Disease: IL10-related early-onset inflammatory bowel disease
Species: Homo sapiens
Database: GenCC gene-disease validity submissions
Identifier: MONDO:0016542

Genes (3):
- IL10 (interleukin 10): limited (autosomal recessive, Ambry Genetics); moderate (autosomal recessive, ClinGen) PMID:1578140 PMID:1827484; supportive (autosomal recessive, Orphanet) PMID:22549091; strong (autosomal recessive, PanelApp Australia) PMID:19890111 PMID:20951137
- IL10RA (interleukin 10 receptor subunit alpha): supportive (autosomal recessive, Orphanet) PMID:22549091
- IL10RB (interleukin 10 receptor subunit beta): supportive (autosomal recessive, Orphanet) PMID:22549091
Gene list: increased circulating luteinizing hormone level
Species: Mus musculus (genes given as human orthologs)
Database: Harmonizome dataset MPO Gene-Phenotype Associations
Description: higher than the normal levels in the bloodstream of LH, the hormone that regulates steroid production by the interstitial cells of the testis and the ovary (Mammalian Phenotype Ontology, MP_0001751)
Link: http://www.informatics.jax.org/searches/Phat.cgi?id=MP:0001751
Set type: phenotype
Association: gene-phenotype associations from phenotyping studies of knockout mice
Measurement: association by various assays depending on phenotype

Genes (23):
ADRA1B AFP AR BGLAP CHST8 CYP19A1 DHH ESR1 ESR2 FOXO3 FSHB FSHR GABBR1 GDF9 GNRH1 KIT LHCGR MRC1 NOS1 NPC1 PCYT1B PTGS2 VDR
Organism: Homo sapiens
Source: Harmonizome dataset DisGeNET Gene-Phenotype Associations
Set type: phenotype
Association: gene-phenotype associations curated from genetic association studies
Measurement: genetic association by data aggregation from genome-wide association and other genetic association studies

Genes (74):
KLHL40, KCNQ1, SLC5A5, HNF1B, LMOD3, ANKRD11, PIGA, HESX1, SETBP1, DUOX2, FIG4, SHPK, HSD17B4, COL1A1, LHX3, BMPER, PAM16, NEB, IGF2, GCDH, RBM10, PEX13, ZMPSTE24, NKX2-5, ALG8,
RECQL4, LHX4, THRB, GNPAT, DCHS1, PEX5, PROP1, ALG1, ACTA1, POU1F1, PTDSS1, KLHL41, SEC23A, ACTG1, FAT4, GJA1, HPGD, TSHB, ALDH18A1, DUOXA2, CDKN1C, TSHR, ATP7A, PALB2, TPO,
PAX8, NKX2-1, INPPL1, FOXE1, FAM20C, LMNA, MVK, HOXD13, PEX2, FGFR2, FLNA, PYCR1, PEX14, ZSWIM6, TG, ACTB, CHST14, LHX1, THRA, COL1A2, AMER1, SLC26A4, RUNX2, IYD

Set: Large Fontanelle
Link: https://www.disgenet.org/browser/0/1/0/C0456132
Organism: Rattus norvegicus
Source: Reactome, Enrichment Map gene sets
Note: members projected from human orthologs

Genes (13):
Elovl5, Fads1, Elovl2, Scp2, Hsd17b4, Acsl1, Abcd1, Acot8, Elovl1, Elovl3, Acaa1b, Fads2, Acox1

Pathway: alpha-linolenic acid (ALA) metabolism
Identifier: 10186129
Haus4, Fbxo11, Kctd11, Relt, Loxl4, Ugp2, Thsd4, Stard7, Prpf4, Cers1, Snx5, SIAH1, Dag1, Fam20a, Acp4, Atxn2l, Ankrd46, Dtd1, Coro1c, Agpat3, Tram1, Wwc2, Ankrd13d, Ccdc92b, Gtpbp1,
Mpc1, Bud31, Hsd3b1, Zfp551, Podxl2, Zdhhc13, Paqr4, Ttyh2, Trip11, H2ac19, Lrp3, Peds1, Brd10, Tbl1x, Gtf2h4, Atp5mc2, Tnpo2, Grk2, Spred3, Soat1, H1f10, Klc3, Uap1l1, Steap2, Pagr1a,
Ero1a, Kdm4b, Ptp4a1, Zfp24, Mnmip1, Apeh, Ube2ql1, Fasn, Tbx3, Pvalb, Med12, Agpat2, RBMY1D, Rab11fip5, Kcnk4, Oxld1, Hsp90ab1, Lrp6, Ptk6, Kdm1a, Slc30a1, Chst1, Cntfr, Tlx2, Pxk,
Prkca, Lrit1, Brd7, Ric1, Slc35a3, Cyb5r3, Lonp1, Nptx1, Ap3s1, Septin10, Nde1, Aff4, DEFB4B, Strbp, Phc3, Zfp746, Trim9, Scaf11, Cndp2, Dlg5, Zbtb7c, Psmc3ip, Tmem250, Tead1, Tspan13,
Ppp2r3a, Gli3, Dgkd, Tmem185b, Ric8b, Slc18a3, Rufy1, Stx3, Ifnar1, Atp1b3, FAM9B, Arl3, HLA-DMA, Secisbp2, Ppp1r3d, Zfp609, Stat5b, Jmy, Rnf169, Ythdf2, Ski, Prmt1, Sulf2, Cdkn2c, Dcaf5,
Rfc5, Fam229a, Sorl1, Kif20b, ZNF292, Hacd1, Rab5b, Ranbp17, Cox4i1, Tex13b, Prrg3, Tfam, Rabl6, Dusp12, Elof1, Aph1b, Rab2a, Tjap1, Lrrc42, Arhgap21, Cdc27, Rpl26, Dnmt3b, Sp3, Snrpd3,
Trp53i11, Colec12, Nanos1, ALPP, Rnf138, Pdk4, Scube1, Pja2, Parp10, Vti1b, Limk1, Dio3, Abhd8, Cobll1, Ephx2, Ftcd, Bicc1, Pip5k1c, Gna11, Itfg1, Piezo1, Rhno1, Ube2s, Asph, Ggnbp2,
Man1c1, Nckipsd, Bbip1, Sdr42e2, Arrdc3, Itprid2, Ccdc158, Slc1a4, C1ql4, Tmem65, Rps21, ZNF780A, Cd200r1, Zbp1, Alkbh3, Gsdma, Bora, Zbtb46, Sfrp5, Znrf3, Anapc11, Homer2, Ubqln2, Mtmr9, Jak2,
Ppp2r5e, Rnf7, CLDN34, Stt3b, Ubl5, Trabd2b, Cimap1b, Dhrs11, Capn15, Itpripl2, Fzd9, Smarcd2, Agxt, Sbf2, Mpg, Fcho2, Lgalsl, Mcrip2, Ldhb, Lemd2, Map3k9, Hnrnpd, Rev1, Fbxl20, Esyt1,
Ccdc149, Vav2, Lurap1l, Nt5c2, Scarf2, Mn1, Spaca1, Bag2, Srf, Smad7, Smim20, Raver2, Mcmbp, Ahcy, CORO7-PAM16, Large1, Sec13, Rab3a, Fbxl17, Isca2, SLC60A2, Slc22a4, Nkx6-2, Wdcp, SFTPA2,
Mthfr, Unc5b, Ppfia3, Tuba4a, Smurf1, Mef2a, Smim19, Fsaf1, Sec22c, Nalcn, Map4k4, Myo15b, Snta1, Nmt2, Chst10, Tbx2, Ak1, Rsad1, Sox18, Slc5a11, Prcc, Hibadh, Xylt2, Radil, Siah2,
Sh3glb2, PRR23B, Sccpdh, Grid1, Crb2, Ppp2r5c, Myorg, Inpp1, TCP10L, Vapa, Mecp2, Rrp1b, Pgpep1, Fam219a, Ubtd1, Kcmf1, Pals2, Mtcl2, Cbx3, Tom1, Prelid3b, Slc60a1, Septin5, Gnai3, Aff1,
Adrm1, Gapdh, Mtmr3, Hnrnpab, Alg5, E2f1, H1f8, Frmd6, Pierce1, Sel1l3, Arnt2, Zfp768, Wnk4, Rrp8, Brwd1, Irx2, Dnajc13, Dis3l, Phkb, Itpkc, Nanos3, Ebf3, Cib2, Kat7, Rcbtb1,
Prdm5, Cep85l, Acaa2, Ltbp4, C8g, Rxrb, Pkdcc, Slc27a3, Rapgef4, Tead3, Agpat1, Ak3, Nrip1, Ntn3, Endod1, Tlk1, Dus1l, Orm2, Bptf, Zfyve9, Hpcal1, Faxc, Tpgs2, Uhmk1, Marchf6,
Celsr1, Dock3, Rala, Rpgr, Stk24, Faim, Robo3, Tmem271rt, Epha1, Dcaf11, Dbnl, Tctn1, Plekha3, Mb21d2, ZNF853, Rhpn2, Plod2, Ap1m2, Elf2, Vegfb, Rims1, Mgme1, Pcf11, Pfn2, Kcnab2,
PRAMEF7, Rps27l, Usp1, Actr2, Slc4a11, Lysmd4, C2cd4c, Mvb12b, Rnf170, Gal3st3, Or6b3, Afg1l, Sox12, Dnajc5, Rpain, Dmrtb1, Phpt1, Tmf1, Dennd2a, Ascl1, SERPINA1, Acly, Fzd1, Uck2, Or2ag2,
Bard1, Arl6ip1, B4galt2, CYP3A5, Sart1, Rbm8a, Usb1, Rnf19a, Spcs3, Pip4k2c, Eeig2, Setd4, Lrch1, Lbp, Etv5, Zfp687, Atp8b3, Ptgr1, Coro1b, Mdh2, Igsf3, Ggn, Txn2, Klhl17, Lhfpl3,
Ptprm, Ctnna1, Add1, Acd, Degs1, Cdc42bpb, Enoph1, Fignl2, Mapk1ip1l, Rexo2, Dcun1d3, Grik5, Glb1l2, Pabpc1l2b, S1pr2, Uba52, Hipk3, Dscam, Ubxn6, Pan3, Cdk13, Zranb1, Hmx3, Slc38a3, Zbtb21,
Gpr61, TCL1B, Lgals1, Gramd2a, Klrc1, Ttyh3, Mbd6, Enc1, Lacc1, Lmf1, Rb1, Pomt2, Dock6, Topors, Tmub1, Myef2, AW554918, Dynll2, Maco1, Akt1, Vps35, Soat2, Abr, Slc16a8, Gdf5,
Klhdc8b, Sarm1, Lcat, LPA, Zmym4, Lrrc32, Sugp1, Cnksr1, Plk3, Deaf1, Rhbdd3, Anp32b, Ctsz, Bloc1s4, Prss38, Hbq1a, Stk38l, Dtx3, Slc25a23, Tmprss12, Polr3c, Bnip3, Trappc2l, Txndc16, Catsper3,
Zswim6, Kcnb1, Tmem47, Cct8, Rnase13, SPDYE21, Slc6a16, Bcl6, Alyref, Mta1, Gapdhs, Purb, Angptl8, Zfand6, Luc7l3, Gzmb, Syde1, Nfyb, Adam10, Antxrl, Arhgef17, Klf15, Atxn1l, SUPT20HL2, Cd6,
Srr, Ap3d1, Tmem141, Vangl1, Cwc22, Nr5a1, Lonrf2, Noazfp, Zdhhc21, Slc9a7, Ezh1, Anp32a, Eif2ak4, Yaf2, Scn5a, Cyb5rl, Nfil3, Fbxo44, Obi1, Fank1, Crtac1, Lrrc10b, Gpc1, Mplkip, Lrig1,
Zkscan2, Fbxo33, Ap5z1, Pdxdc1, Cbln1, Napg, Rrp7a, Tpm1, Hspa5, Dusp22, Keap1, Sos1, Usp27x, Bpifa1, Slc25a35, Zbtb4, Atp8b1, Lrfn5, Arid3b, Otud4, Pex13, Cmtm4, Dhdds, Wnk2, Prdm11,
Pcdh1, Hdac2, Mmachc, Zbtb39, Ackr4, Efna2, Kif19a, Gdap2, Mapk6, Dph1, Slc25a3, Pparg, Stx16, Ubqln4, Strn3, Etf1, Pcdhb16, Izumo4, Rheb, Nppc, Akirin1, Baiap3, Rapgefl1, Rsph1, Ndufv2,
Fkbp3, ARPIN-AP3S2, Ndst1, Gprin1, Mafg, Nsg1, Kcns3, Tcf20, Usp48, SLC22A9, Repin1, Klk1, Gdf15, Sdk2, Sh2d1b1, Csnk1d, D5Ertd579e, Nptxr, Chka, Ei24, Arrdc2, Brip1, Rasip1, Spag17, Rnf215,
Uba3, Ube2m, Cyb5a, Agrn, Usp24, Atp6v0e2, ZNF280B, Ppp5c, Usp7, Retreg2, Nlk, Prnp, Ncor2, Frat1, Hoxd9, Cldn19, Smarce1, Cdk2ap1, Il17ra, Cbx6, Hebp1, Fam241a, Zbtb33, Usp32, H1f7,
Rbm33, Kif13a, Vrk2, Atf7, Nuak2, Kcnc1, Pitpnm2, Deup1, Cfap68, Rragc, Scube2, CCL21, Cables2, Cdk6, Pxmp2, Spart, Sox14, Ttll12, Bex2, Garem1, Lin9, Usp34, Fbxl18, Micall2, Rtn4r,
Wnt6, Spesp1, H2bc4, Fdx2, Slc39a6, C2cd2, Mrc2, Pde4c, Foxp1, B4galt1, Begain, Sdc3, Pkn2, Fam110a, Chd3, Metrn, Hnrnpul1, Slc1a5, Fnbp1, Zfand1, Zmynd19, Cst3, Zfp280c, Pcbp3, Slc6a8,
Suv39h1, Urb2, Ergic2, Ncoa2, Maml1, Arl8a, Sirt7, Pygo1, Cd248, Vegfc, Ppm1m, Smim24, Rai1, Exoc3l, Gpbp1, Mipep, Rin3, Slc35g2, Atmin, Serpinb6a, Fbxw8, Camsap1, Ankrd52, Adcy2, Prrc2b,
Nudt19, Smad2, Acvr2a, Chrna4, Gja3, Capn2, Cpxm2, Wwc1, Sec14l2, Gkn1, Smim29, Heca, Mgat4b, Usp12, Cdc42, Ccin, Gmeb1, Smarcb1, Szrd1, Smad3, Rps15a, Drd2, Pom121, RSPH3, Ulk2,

==

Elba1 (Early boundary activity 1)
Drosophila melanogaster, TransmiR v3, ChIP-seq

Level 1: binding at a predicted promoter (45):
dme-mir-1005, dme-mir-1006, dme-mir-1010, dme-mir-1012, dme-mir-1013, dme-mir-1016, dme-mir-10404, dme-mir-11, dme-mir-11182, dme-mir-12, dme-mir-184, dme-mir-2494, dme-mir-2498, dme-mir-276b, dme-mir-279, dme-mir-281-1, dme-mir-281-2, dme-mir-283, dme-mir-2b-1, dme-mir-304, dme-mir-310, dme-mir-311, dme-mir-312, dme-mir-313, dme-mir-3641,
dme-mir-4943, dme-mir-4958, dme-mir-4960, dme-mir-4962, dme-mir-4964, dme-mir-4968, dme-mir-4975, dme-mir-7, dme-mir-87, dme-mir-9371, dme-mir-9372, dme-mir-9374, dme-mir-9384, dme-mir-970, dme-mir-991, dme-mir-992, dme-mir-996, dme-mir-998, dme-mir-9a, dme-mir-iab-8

--

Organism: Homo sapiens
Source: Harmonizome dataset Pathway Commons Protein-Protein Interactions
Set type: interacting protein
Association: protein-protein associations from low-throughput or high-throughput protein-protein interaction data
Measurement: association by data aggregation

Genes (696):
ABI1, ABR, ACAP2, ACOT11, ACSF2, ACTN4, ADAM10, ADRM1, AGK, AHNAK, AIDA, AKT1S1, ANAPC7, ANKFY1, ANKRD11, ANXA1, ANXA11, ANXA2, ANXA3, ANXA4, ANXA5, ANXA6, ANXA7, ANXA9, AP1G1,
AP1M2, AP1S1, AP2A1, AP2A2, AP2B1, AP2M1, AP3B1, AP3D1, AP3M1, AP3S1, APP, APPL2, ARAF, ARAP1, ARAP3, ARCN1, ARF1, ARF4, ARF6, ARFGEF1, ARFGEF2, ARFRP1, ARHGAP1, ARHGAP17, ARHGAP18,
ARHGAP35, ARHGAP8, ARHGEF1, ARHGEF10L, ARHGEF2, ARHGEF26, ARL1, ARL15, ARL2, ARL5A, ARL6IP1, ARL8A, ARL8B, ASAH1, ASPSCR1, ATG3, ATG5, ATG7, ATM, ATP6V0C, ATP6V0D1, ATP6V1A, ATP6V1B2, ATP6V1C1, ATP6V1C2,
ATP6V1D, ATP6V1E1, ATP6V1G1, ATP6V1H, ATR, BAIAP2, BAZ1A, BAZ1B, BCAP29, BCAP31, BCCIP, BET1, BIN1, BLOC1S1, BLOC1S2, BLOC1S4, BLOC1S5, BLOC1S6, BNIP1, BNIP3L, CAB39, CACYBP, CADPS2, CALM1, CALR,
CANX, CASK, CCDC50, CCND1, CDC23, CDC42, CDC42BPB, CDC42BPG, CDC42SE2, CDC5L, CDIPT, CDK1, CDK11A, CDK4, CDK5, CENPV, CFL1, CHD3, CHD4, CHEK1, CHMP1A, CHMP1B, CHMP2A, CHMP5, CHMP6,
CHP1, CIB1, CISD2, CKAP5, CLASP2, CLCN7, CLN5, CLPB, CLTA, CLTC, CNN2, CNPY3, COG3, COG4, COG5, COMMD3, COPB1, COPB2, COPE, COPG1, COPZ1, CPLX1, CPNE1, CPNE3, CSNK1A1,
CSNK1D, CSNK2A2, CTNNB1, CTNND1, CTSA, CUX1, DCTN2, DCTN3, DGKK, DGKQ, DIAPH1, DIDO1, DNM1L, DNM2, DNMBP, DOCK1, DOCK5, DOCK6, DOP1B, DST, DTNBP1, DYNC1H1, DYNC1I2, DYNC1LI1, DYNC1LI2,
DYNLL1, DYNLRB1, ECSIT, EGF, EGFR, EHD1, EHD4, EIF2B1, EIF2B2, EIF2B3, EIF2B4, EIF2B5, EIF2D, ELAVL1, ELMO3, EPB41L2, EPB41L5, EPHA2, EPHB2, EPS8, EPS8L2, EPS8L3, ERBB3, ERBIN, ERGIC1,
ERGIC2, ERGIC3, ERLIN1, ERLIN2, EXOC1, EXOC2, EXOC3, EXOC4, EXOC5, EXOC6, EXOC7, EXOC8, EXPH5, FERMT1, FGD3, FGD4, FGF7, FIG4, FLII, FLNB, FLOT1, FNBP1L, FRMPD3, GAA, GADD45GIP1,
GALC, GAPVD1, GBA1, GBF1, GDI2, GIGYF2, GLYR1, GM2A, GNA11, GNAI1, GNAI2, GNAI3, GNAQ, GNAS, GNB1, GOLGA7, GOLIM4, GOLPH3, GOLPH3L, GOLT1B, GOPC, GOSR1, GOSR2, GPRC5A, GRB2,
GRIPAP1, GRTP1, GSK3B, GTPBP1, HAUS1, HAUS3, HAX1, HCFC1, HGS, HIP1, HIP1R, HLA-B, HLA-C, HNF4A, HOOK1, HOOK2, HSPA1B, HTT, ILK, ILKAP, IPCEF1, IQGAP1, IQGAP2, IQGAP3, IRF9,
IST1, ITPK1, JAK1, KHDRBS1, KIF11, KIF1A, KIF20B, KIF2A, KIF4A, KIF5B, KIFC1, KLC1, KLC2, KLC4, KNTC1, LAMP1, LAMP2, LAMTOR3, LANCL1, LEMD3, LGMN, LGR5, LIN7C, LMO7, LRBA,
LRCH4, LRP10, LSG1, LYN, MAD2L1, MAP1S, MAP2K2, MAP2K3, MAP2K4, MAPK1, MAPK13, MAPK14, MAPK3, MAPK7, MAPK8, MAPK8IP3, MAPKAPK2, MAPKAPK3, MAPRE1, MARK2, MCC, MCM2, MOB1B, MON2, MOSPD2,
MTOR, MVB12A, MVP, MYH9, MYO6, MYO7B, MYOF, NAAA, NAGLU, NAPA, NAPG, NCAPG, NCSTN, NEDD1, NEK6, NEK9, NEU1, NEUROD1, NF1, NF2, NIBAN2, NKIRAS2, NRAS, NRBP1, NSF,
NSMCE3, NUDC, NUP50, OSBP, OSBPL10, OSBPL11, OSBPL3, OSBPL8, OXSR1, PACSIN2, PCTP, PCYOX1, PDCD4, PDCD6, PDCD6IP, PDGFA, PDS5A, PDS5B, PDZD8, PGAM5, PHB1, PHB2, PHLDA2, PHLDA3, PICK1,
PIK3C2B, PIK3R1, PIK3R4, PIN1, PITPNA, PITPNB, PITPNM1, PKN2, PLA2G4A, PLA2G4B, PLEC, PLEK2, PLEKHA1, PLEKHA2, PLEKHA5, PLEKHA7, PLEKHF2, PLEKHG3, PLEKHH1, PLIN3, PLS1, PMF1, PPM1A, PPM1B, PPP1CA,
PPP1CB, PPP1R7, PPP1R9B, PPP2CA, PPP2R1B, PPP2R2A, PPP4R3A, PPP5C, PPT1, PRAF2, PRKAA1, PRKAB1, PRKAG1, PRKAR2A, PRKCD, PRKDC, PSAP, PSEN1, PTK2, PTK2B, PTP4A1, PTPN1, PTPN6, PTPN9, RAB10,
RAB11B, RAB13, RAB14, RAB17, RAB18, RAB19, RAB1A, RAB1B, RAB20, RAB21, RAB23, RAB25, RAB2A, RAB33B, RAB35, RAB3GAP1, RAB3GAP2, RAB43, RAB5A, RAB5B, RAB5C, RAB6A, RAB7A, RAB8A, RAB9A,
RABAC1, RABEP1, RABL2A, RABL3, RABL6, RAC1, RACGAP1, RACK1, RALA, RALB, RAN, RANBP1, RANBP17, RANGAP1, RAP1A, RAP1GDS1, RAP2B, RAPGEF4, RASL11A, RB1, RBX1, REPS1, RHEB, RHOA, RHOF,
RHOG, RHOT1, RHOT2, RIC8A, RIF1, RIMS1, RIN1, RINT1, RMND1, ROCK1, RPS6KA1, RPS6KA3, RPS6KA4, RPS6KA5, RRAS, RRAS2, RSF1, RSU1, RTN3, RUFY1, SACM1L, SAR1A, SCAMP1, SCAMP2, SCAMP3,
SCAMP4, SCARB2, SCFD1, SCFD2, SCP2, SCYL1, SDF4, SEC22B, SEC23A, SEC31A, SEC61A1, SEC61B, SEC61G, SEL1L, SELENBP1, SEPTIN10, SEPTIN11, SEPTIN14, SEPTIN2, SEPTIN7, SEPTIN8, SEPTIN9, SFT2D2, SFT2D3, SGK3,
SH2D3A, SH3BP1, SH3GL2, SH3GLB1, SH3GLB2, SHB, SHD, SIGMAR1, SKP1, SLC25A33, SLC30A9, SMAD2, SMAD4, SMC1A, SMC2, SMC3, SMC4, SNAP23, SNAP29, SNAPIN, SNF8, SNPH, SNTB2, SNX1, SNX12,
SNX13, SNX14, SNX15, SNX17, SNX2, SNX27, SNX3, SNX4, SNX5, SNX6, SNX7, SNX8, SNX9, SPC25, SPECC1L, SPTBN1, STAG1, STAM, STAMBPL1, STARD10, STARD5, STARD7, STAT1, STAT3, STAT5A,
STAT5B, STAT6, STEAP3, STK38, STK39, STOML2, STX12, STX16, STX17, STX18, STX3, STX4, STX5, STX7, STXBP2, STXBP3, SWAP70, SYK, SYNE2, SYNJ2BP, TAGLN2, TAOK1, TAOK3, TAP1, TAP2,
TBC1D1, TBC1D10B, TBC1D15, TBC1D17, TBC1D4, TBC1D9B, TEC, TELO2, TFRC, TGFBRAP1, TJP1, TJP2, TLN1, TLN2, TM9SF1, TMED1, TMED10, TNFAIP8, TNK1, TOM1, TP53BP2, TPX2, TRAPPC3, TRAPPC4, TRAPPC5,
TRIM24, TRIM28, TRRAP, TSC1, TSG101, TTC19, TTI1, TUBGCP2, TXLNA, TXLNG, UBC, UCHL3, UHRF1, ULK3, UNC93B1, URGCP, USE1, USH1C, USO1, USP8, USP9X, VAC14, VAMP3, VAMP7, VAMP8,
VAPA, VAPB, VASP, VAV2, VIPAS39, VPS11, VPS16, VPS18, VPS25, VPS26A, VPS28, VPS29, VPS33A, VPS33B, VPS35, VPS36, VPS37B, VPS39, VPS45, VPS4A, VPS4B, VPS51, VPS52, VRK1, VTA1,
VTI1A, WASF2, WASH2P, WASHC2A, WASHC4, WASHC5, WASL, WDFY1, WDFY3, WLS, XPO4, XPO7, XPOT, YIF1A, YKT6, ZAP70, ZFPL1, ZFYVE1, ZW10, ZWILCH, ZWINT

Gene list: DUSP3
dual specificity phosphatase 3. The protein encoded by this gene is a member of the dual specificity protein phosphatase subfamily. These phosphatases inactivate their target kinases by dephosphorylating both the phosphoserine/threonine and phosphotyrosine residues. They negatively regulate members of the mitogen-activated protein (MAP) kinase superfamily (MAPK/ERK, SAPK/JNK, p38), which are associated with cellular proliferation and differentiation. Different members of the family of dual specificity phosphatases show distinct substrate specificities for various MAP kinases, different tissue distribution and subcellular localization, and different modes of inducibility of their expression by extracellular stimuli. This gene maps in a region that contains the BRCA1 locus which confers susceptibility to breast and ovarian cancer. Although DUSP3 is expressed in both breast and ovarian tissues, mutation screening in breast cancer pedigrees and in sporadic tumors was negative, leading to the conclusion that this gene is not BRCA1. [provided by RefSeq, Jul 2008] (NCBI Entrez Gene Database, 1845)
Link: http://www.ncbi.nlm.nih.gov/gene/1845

Exercise requirements
Write out exactly the lines above from the line with "Disease: IL10-related early-onset" through the line with "Database: Harmonizome dataset", both of them included, and leave out all other lines.

Solved problem
Disease: IL10-related early-onset inflammatory bowel disease
Species: Homo sapiens
Database: GenCC gene-disease validity submissions
Identifier: MONDO:0016542

Genes (3):
- IL10 (interleukin 10): limited (autosomal recessive, Ambry Genetics); moderate (autosomal recessive, ClinGen) PMID:1578140 PMID:1827484; supportive (autosomal recessive, Orphanet) PMID:22549091; strong (autosomal recessive, PanelApp Australia) PMID:19890111 PMID:20951137
- IL10RA (interleukin 10 receptor subunit alpha): supportive (autosomal recessive, Orphanet) PMID:22549091
- IL10RB (interleukin 10 receptor subunit beta): supportive (autosomal recessive, Orphanet) PMID:22549091
Gene list: increased circulating luteinizing hormone level
Species: Mus musculus (genes given as human orthologs)
Database: Harmonizome dataset MPO Gene-Phenotype Associations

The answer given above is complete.